Они поднялись и направились от сонно блистающей на майском солнце Москвы-реки к людскому муравейнику на парковой набережной у Крымского моста.
Этот день
Сверкали, звенели медали на пиджаках и выцветших гимнастерках. Расплывались улыбчиво, счастливо пожилые лица. Обнимались, жали руки, хлопали по плечам. Кто-то пел «Бьется в тесной печурке огонь…», а кто-то — «Темную ночь». Где-то, томя сердце, играла гармонь. И все ветераны, как один, фотографировались — долго, попеременно, торжественно и весело. И среди них гордо, с достоинством держались Герои Советского Союза, полковники и генералы; и совсем просто кавалеры орденов Славы. Сновали репортеры газет, телевидения, радио, не зная точно, у кого брать интервью; обращались и к тому, и к этому, и любой, без исключения, ветеран, не теряясь, громко и решительно заявлял: «Берегите мир!..»

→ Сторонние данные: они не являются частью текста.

- Nishioka K et al. (2002) PR-Set7 is a nucleosome-specific methyltransferase that modifies lysine 20 of histone H4 and is associated with silent chromatin. Mol Cell. PMID 12086618
- D'Antoni S et al. (2004) Altered replication timing of the HIRA/Tuple1 locus in the DiGeorge and Velocardiofacial syndromes. Gene. PMID 15177686
- Dejmek J et al. (2009) DNA-dependent protein kinase (DNA-PK)-dependent cisplatin-induced loss of nucleolar facilitator of chromatin transcription (FACT) and regulation of cisplatin sensitivity by DNA-PK and FACT. Mol Cancer Res. PMID 19372586
- Chen S et al. (2015) Structure-function studies of histone H3/H4 tetramer maintenance during transcription by chaperone Spt2. Genes Dev. PMID 26109053
- van Rij MC et al. (2018) Two novel cases expanding the phenotype of SETD2-related overgrowth syndrome. Am J Med Genet A. PMID 29681085
- Stefanovsky VY et al. (2001) An immediate response of ribosomal transcription to growth factor stimulation in mammals is mediated by ERK phosphorylation of UBF. Mol Cell. PMID 11741541
- O'Roak BJ et al. (2012) Sporadic autism exomes reveal a highly interconnected protein network of de novo mutations. Nature. PMID 22495309
- Savage SA et al. (2008) TINF2, a component of the shelterin telomere protection complex, is mutated in dyskeratosis congenita. Am J Hum Genet. PMID 18252230
- Luscan A et al. (2014) Mutations in SETD2 cause a novel overgrowth condition. J Med Genet. PMID 24852293
- Yang X et al. (2020) Exome sequencing improves genetic diagnosis of fetal increased nuchal translucency. Prenat Diagn. PMID 32668055
- Nahas LD et al. (2024) Genomic insights and advanced machine learning: characterizing autism spectrum disorder biomarkers and genetic interactions. Metab Brain Dis. PMID 38153584
- Fabregat A et al. (2017) Reactome pathway analysis: a high-performance in-memory approach. BMC Bioinformatics. PMID 28249561
- Zawerton A et al. (2019) De Novo SOX4 Variants Cause a Neurodevelopmental Disease Associated with Mild Dysmorphism. Am J Hum Genet. PMID 30661772
- Fard YA et al. (2024) Epigenetic underpinnings of the autistic mind: Histone modifications and prefrontal excitation/inhibition imbalance. Am J Med Genet B Neuropsychiatr Genet. PMID 38837296
- Bina R et al. (2020) De novo variants in SUPT16H cause neurodevelopmental disorders associated with corpus callosum abnormalities. J Med Genet. PMID 31924697
- Binder MS et al. (2024) Reducing Filamin A Restores Cortical Synaptic Connectivity and Early Social Communication Following Cellular Mosaicism in Autism Spectrum Disorder Pathways. J Neurosci. PMID 39164108
- Okuwaki M et al. (2010) Functional characterization of human nucleosome assembly protein 1-like proteins as histone chaperones. Genes Cells. PMID 20002496
- Roelfsema JH et al. (2005) Genetic heterogeneity in Rubinstein-Taybi syndrome: mutations in both the CBP and EP300 genes cause disease. Am J Hum Genet. PMID 15706485
- Fabregat A et al. (2018) Reactome diagram viewer: data structures and strategies to boost performance. Bioinformatics. PMID 29186351
- Dy P et al. (2008) The three SoxC proteins--Sox4, Sox11 and Sox12--exhibit overlapping expression patterns and molecular properties. Nucleic Acids Res. PMID 18403418
- Reis LM et al. (2022) Novel Genetic Diagnoses in Septo-Optic Dysplasia. Genes (Basel). PMID 35885948
- Tsurusaki Y et al. (2014) De novo SOX11 mutations cause Coffin-Siris syndrome. Nat Commun. PMID 24886874
- Tessadori F et al. (2022) Recurrent de novo missense variants across multiple histone H4 genes underlie a neurodevelopmental syndrome. Am J Hum Genet. PMID 35202563
- Brackertz M et al. (2002) Two highly related p66 proteins comprise a new family of potent transcriptional repressors interacting with MBD2 and MBD3. J Biol Chem. PMID 12183469
- Richardson RT et al. (2006) Nuclear autoantigenic sperm protein (NASP), a linker histone chaperone that is required for cell proliferation. J Biol Chem. PMID 16728391
- Zeng L et al. (2008) Structural basis of site-specific histone recognition by the bromodomains of human coactivators PCAF and CBP/p300. Structure. PMID 18400184
- Tirode F et al. (1999) Reconstitution of the transcription factor TFIIH: assignment of functions for the three enzymatic subunits, XPB, XPD, and cdk7. Mol Cell. PMID 10024882
- Nakamura K et al. (2001) SCA17, a novel autosomal dominant cerebellar ataxia caused by an expanded polyglutamine in TATA-binding protein. Hum Mol Genet. PMID 11448935
- Dodonova SO et al. (2020) Nucleosome-bound SOX2 and SOX11 structures elucidate pioneer factor function. Nature. PMID 32350470
- Wilson MD et al. (2016) The structural basis of modified nucleosome recognition by 53BP1. Nature. PMID 27462807
- Maruyama M et al. (2005) Differential roles for Sox15 and Sox2 in transcriptional control in mouse embryonic stem cells. J Biol Chem. PMID 15863505
- Chapman JR et al. (2012) BRCA1-associated exclusion of 53BP1 from DNA damage sites underlies temporal control of DNA repair. J Cell Sci. PMID 22553214
- Wu Y et al. (2023) A novel SETD2 variant causing global development delay without overgrowth in a Chinese 3-year-old boy. Front Genet. PMID 37025455
- Zhang H et al. (2009) TEAD transcription factors mediate the function of TAZ in cellgrowth and epithelial-mesenchymal transition. J Biol Chem. PMID 19324877
Target: ALG3
Organism: Homo sapiens
Evidence: text mining, prediction, high-throughput screens or automatic expansion of pathway diagrams; not curated as such by hand
Identifier: Q92685
Protein name: Dol-P-Man:Man(5)GlcNAc(2)-PP-Dol alpha-1,3-mannosyltransferase

Text-mined or predicted regulation:
- NCOR1 (Nuclear receptor corepressor 1) induces transcription of ALG3 [ExTRI; PMID 16712523]
- NCOR2 (Nuclear receptor corepressor 2) induces transcription of ALG3 [ExTRI; PMID 16712523]
- NOTO (Homeobox protein notochord) induces transcription of ALG3 [ExTRI; PMID 10864925]
- SP1 (Transcription factor Sp1) induces transcription of ALG3 [ExTRI; PMID 12421830]
- Transcription factors without a cited paper, each regulates transcription of ALG3: CEBPB, CTCF, MAX, MXI1, MYC, PAX5, TAF1, YY1 [ENCODE-proximal]; ETS1, HNF4A [PAZAR, DoRothEA confidence D]; FOXK1 [ReMap, DoRothEA confidence D]
[Genes]
- DW352_04830: RNA chaperone Hfq [K03666]
- DW352_04610: anthranilate synthase component I [K01657; EC 4.1.3.27]
- DW352_04600: aminodeoxychorismate/anthranilate synthase component II [K01658; EC 4.1.3.27]
- DW352_08945: 3-deoxy-7-phosphoheptulonate synthase class II [K01626; EC 2.5.1.54]
- DW352_14350: response regulator [K07667]
- DW352_20290: DNA-binding response regulator [K07667]
- DW352_03530: GNAT family N-acetyltransferase [K18096; EC 2.3.1.228, 2.3.1.229, 2.3.1.-]
- DW352_05300: GNAT family N-acetyltransferase [K18096; EC 2.3.1.228, 2.3.1.229, 2.3.1.-]
- DW352_22330: GNAT family N-acetyltransferase [K18096; EC 2.3.1.228, 2.3.1.229, 2.3.1.-]
- DW352_03525: LuxR family transcriptional regulator [K18098]
- DW352_22325: LuxR family transcriptional regulator [K18098]
- DW352_07730: hypothetical protein [K20268]
- DW352_07740: hypothetical protein [K20268]
- DW352_02085: extracellular solute-binding protein [K02055]
- DW352_04720: ABC transporter substrate-binding protein [K02055]
- DW352_02100: ABC transporter permease [K02053]
- DW352_04735: ABC transporter permease [K02053]
- DW352_02095: ABC transporter permease [K02054]
- DW352_04730: ABC transporter permease [K02054]
- DW352_02090: ABC transporter ATP-binding protein [K02052]
- DW352_01165: branched-chain amino acid ABC transporter substrate-binding protein [K01999]
- DW352_01460: branched-chain amino acid ABC transporter substrate-binding protein [K01999]
- DW352_01985: ABC transporter substrate-binding protein [K01999]
- DW352_04310: ABC transporter substrate-binding protein [K01999]
- DW352_07120: ABC transporter substrate-binding protein [K01999]
- DW352_07130: ABC transporter substrate-binding protein [K01999]
- DW352_07920: ABC transporter substrate-binding protein [K01999]
- DW352_09440: ABC transporter substrate-binding protein [K01999]
- DW352_09505: ABC transporter permease [K01999]
- DW352_09540: ABC transporter substrate-binding protein [K01999]
- DW352_10005: hypothetical protein [K01999]
- DW352_10285: ABC transporter permease [K01999]
- DW352_10290: ABC transporter permease [K01999]
- DW352_10505: ABC transporter substrate-binding protein [K01999]
- DW352_10590: branched-chain amino acid ABC transporter substrate-binding protein [K01999]
- DW352_12340: ABC transporter substrate-binding protein [K01999]
- DW352_12460: branched-chain amino acid ABC transporter substrate-binding protein [K01999]
- DW352_12485: branched-chain amino acid ABC transporter substrate-binding protein [K01999]
- DW352_12490: branched-chain amino acid ABC transporter substrate-binding protein [K01999]
- DW352_12700: ABC transporter substrate-binding protein [K01999]
- DW352_13055: ABC transporter substrate-binding protein [K01999]
- DW352_13070: ABC transporter substrate-binding protein [K01999]
- DW352_14755: ABC transporter substrate-binding protein [K01999]
- DW352_15640: ABC transporter substrate-binding protein [K01999]
- DW352_15655: ABC transporter substrate-binding protein [K01999]
- DW352_15765: ABC transporter substrate-binding protein [K01999]
- DW352_16765: ABC transporter substrate-binding protein [K01999]
- DW352_17120: ABC transporter permease [K01999]
- DW352_20870: ABC transporter substrate-binding protein [K01999]
- DW352_21645: ABC transporter substrate-binding protein [K01999]
- DW352_22005: ABC transporter substrate-binding protein [K01999]
- DW352_22880: ABC transporter permease [K01999]
- DW352_25505: ABC transporter substrate-binding protein [K01999]
- DW352_25945: ABC transporter substrate-binding protein [K01999]
- DW352_26420: branched-chain amino acid ABC transporter [K01999]
- DW352_01160: branched-chain amino acid ABC transporter permease [K01997]
- DW352_01485: branched-chain amino acid ABC transporter permease LivH [K01997]
- DW352_02005: branched-chain amino acid ABC transporter permease [K01997]
- DW352_04315: branched-chain amino acid ABC transporter permease [K01997]
- DW352_07115: branched-chain amino acid ABC transporter permease [K01997]
- DW352_09445: branched-chain amino acid ABC transporter permease [K01997]
- DW352_09545: branched-chain amino acid ABC transporter permease [K01997]
- DW352_10280: branched-chain amino acid ABC transporter permease [K01997]
- DW352_10500: branched-chain amino acid ABC transporter permease [K01997]
- DW352_12310: branched-chain amino acid ABC transporter permease [K01997]
- DW352_12465: branched-chain amino acid ABC transporter permease [K01997]
- DW352_12715: branched-chain amino acid ABC transporter permease [K01997]
- DW352_13045: branched-chain amino acid ABC transporter permease [K01997]
- DW352_13075: branched-chain amino acid ABC transporter permease [K01997]
- DW352_15635: branched-chain amino acid ABC transporter permease [K01997]
- DW352_15760: ABC transporter permease [K01997]
- DW352_16750: branched-chain amino acid ABC transporter permease [K01997]
- DW352_20865: branched-chain amino acid ABC transporter permease [K01997]
- DW352_21665: branched-chain amino acid ABC transporter permease [K01997]
- DW352_22025: branched-chain amino acid ABC transporter permease [K01997]
- DW352_22870: branched-chain amino acid ABC transporter permease [K01997]
- DW352_25940: branched-chain amino acid ABC transporter permease [K01997]
- DW352_26425: branched-chain amino acid ABC transporter permease [K01997]
- DW352_01155: branched-chain amino acid ABC transporter permease [K01998]
- DW352_01480: high-affinity branched-chain amino acid ABC transporter permease LivM [K01998]
- DW352_01995: branched-chain amino acid ABC transporter permease [K01998]
- DW352_04320: branched-chain amino acid ABC transporter permease [K01998]
- DW352_07110: branched-chain amino acid ABC transporter permease [K01998]
- DW352_09450: branched-chain amino acid ABC transporter permease [K01998]
- DW352_09550: branched-chain amino acid ABC transporter permease [K01998]
- DW352_10275: branched-chain amino acid ABC transporter permease [K01998]
- DW352_10495: branched-chain amino acid ABC transporter permease [K01998]
- DW352_12315: branched-chain amino acid ABC transporter permease [K01998]
- DW352_12470: branched-chain amino acid ABC transporter permease [K01998]
- DW352_12720: branched-chain amino acid ABC transporter permease [K01998]
- DW352_13050: branched-chain amino acid ABC transporter permease [K01998]
- DW352_13080: branched-chain amino acid ABC transporter permease [K01998]
- DW352_15630: branched-chain amino acid ABC transporter permease [K01998]
- DW352_16745: branched-chain amino acid ABC transporter permease [K01998]
- DW352_20860: branched-chain amino acid ABC transporter permease [K01998]
- DW352_21660: branched-chain amino acid ABC transporter permease [K01998]
- DW352_22015: branched-chain amino acid ABC transporter permease [K01998]
- DW352_22875: branched-chain amino acid ABC transporter permease [K01998]
- DW352_25935: branched-chain amino acid ABC transporter permease [K01998]
- DW352_26430: branched-chain amino acid ABC transporter permease [K01998]
- DW352_01150: ABC transporter ATP-binding protein [K01995]
- DW352_01475: ABC transporter ATP-binding protein [K01995]
- DW352_02000: ABC transporter ATP-binding protein [K01995]
- DW352_04325: ABC transporter ATP-binding protein [K01995]
- DW352_07105: ABC transporter ATP-binding protein [K01995]
- DW352_09455: ABC transporter ATP-binding protein [K01995]
- DW352_09560: ABC transporter ATP-binding protein [K01995]
- DW352_10300: ABC transporter ATP-binding protein [K01995]
- DW352_12320: ABC transporter ATP-binding protein [K01995]
- DW352_12475: ABC transporter ATP-binding protein [K01995]
- DW352_12705: ABC transporter ATP-binding protein [K01995]
- DW352_13060: ABC transporter ATP-binding protein [K01995]
- DW352_13085: ABC transporter ATP-binding protein [K01995]
- DW352_15625: ABC transporter ATP-binding protein [K01995]
- DW352_15755: ABC transporter ATP-binding protein [K01995]
- DW352_16740: ABC transporter ATP-binding protein [K01995]
- DW352_20855: ABC transporter ATP-binding protein [K01995]
- DW352_21655: ABC transporter ATP-binding protein [K01995]
- DW352_22020: ABC transporter ATP-binding protein [K01995]
- DW352_22865: ABC transporter ATP-binding protein [K01995]
- DW352_25930: ABC transporter ATP-binding protein [K01995]
- DW352_26435: ABC transporter ATP-binding protein [K01995]
- DW352_01145: ABC transporter ATP-binding protein [K01996]
- DW352_01470: ABC transporter ATP-binding protein [K01996]
- DW352_01990: ABC transporter ATP-binding protein [K01996]
- DW352_04330: ABC transporter ATP-binding protein [K01996]
- DW352_07100: ABC transporter ATP-binding protein [K01996]
- DW352_09460: ABC transporter ATP-binding protein [K01996]
- DW352_09555: ABC transporter ATP-binding protein [K01996]
- DW352_10295: ABC transporter ATP-binding protein [K01996]
- DW352_10485: ABC transporter ATP-binding protein [K01996]
- DW352_12325: ABC transporter ATP-binding protein [K01996]
- DW352_12480: ABC transporter ATP-binding protein [K01996]
- DW352_12710: ABC transporter ATP-binding protein [K01996]
- DW352_13065: ABC transporter ATP-binding protein [K01996]
- DW352_13090: ABC transporter ATP-binding protein [K01996]
- DW352_15620: ABC transporter ATP-binding protein [K01996]
- DW352_15750: ABC transporter ATP-binding protein [K01996]
- DW352_16735: ABC transporter ATP-binding protein [K01996]
- DW352_20850: ABC transporter ATP-binding protein [K01996]
- DW352_21650: ABC transporter ATP-binding protein [K01996]
- DW352_22010: ABC transporter ATP-binding protein [K01996]
- DW352_22885: ABC transporter ATP-binding protein [K01996]
- DW352_25925: ABC transporter ATP-binding protein [K01996]
- DW352_26440: ABC transporter ATP-binding protein [K01996]
- DW352_24690: enoyl-CoA hydratase [K13816]
- DW352_09535: long-chain fatty acid--CoA ligase [K01897; EC 6.2.1.3]
- DW352_14300: long-chain fatty acid--CoA ligase [K01897; EC 6.2.1.3]
- DW352_15465: long-chain-fatty-acid--CoA ligase [K01897; EC 6.2.1.3]
- DW352_22860: long-chain fatty acid--CoA ligase [K01897; EC 6.2.1.3]
- DW352_17030: transcriptional repressor [K09823]
- ribD (DW352_06755): (GenBank) bifunctional diaminohydroxyphosphoribosylaminopyrimidine deaminase/5-amino-6-(5-phosphoribosylamino)uracil reductase RibD [K11752; EC 3.5.4.26, 1.1.1.193]
- DW352_15575: RND transporter [K18139]
- DW352_05485: ABC transporter substrate-binding protein [K02035]
- DW352_09315: hypothetical protein [K02035]
- DW352_10430: ABC transporter substrate-binding protein [K02035]
- DW352_12095: ABC transporter substrate-binding protein [K02035]
- DW352_09305: ABC transporter permease [K02033]
- DW352_10435: ABC transporter permease [K02033]
- DW352_09300: ABC transporter permease [K02034]
- DW352_10440: ABC transporter permease [K02034]
- DW352_09295: ABC transporter ATP-binding protein [K02031]
- DW352_10445: ABC transporter ATP-binding protein [K02031]
- DW352_09290: ABC transporter ATP-binding protein [K02032]
- DW352_21285: membrane protein insertase YidC [K03217]
- DW352_02870: preprotein translocase subunit SecE [K03073]
- DW352_04625: preprotein translocase subunit SecG [K03075]
- DW352_03055: preprotein translocase subunit SecY [K03076]
- yajC (DW352_06020): (GenBank) preprotein translocase subunit YajC [K03210]
- DW352_16825: preprotein translocase subunit SecA [K03070; EC 7.4.2.8]
- DW352_19910: signal recognition particle-docking protein FtsY [K03110]
- DW352_18915: protein-export chaperone SecB [K03071]
- DW352_19870: signal recognition particle protein [K03106; EC 3.6.5.4]
# Photosynthesis > photophosphorylation > cytochrome b6/f complex > component PetM/VII

Organism: Panicum hallii
Source: MapMan bin assignment (PLAZA 5.0)

Genes assigned to this bin (1):
- Pahal.9G074900

Identifier: 1.1.2.7
Parent terms: is a Photosynthesis > photophosphorylation > cytochrome b6/f complex
NEGR signalling
Organism: Danio rerio
Source: CellChatDB

Ligand -> receptor pairs (+ joins subunits):
- negr1 -> negr1 (cell-cell contact; KEGG: mmu04514)

Ligand-side genes: negr1
Receptor genes: negr1
Transport, Inner Membrane in Kurthia huakuii LAM0618
Subsystem of EMBL GEMs Kurthia huakuii LAM0618, a genome-scale metabolic model of Kurthia huakuii LAM0618. It holds 88 reactions and 32 genes.
The model file names no subsystems; reactions are grouped by the subsystem or pathway that their identifiers have in BiGG, VMH, KEGG or MetaCyc.

1. 2-Acyl-sn-glycero-3-phosphoethanolamine (n-C12:0) transporter via facilitated diffusion (periplasm)
   2-Acyl-sn-glycero-3-phosphoethanolamine (n-C12:0) [periplasm] → 2-Acyl-sn-glycero-3-phosphoethanolamine (n-C12:0) [cytosol]

2. 2-Acyl-sn-glycero-3-phosphoethanolamine (n-C14:0) transporter via facilitated diffusion (periplasm)
   2-Acyl-sn-glycero-3-phosphoethanolamine (n-C14:0) [periplasm] → 2-Acyl-sn-glycero-3-phosphoethanolamine (n-C14:0) [cytosol]

3. 2-Acyl-sn-glycero-3-phosphoethanolamine (n-C14:1) transporter via facilitated diffusion (periplasm)
   2-Acyl-sn-glycero-3-phosphoethanolamine (n-C14:1) [periplasm] → 2-Acyl-sn-glycero-3-phosphoethanolamine (n-C14:1) [cytosol]

4. 2-Acyl-sn-glycero-3-phosphoethanolamine (n-C16:0) transporter via facilitated diffusion (periplasm)
   2-Acyl-sn-glycero-3-phosphoethanolamine (n-C16:0) [periplasm] → 2-Acyl-sn-glycero-3-phosphoethanolamine (n-C16:0) [cytosol]

5. 2-Acyl-sn-glycero-3-phosphoethanolamine (n-C16:1) transporter via facilitated diffusion (periplasm)
   2-Acyl-sn-glycero-3-phosphoethanolamine (n-C16:1) [periplasm] → 2-Acyl-sn-glycero-3-phosphoethanolamine (n-C16:1) [cytosol]

6. 2-Acyl-sn-glycero-3-phosphoethanolamine (n-C18:0) transporter via facilitated diffusion (periplasm)
   2-Acyl-sn-glycero-3-phosphoethanolamine (n-C18:0) [periplasm] → 2-Acyl-sn-glycero-3-phosphoethanolamine (n-C18:0) [cytosol]

7. 2-Acyl-sn-glycero-3-phosphoglycerol (n-C12:0) transporter via facilitated diffusion (periplasm)
   2-Acyl-sn-glycero-3-phosphoglycerol (n-C12:0) [periplasm] → 2-Acyl-sn-glycero-3-phosphoglycerol (n-C12:0) [cytosol]

8. 2-Acyl-sn-glycero-3-phosphoglycerol (n-C16:0) transporter via facilitated diffusion (periplasm)
   2-Acyl-sn-glycero-3-phosphoglycerol (n-C16:0) [periplasm] → 2-Acyl-sn-glycero-3-phosphoglycerol (n-C16:0) [cytosol]

9. 2-Acyl-sn-glycero-3-phosphoglycerol (n-C18:1) transporter via facilitated diffusion (periplasm)
   2-Acyl-sn-glycero-3-phosphoglycerol (n-C18:1) [periplasm] → 2-Acyl-sn-glycero-3-phosphoglycerol (n-C18:1) [cytosol]

10. 3OXOADPt LPAREN pp RPAREN
   H+ [periplasm] + 3-Oxoadipate [periplasm] ⇌ H+ [cytosol] + 3-Oxoadipate [cytosol]

11. Acetate reversible transport via proton symport (periplasm)
   Acetate [periplasm] + H+ [periplasm] ⇌ Acetate [cytosol] + H+ [cytosol]
   Genes: WP_029498847.1

12. Adenosine transport in via proton symport (periplasm)
   Adenosine [periplasm] + H+ [periplasm] ⇌ Adenosine [cytosol] + H+ [cytosol]
   Genes: WP_029500330.1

Людские толпы текли по набережной. Все с любопытством смотрели, слушали, расспрашивали. Уставая, стояли в очередях за пивом и бутербродами…
Крымский мост со знаменитой стальной дугой, казалось, прогибается от нашествия все новых и новых толп, которые регулярно выбрасывали на поверхность две станции метро. И машины на мосту едва двигались среди людей, и шоферы вежливо посигналивали…
И новые потоки вытесняли с набережной ранее прибывших, и те уходили в тенистые аллеи парка, где — кафе, аттракционы, танцы, лодки, концерты, буфеты… Новые же, как и те, предыдущие, текли толпой — смотрели, расспрашивали, слушали. А ветераны всё фотографировались и всё повторяли: «Берегите мир!..»
И среди всего этого столпотворения, разноголосицы, сверкания окаменевшим черным изваянием, как обгоревшее дерево в блистающем весеннем половодье, стояла старая мать Вячеслава Песчинского с невидящими, полными слез глазами — в своей последней надежде узнать что-нибудь от кого-нибудь о жизни и смерти на войне семнадцатилетнего рядового, ее единственного сына.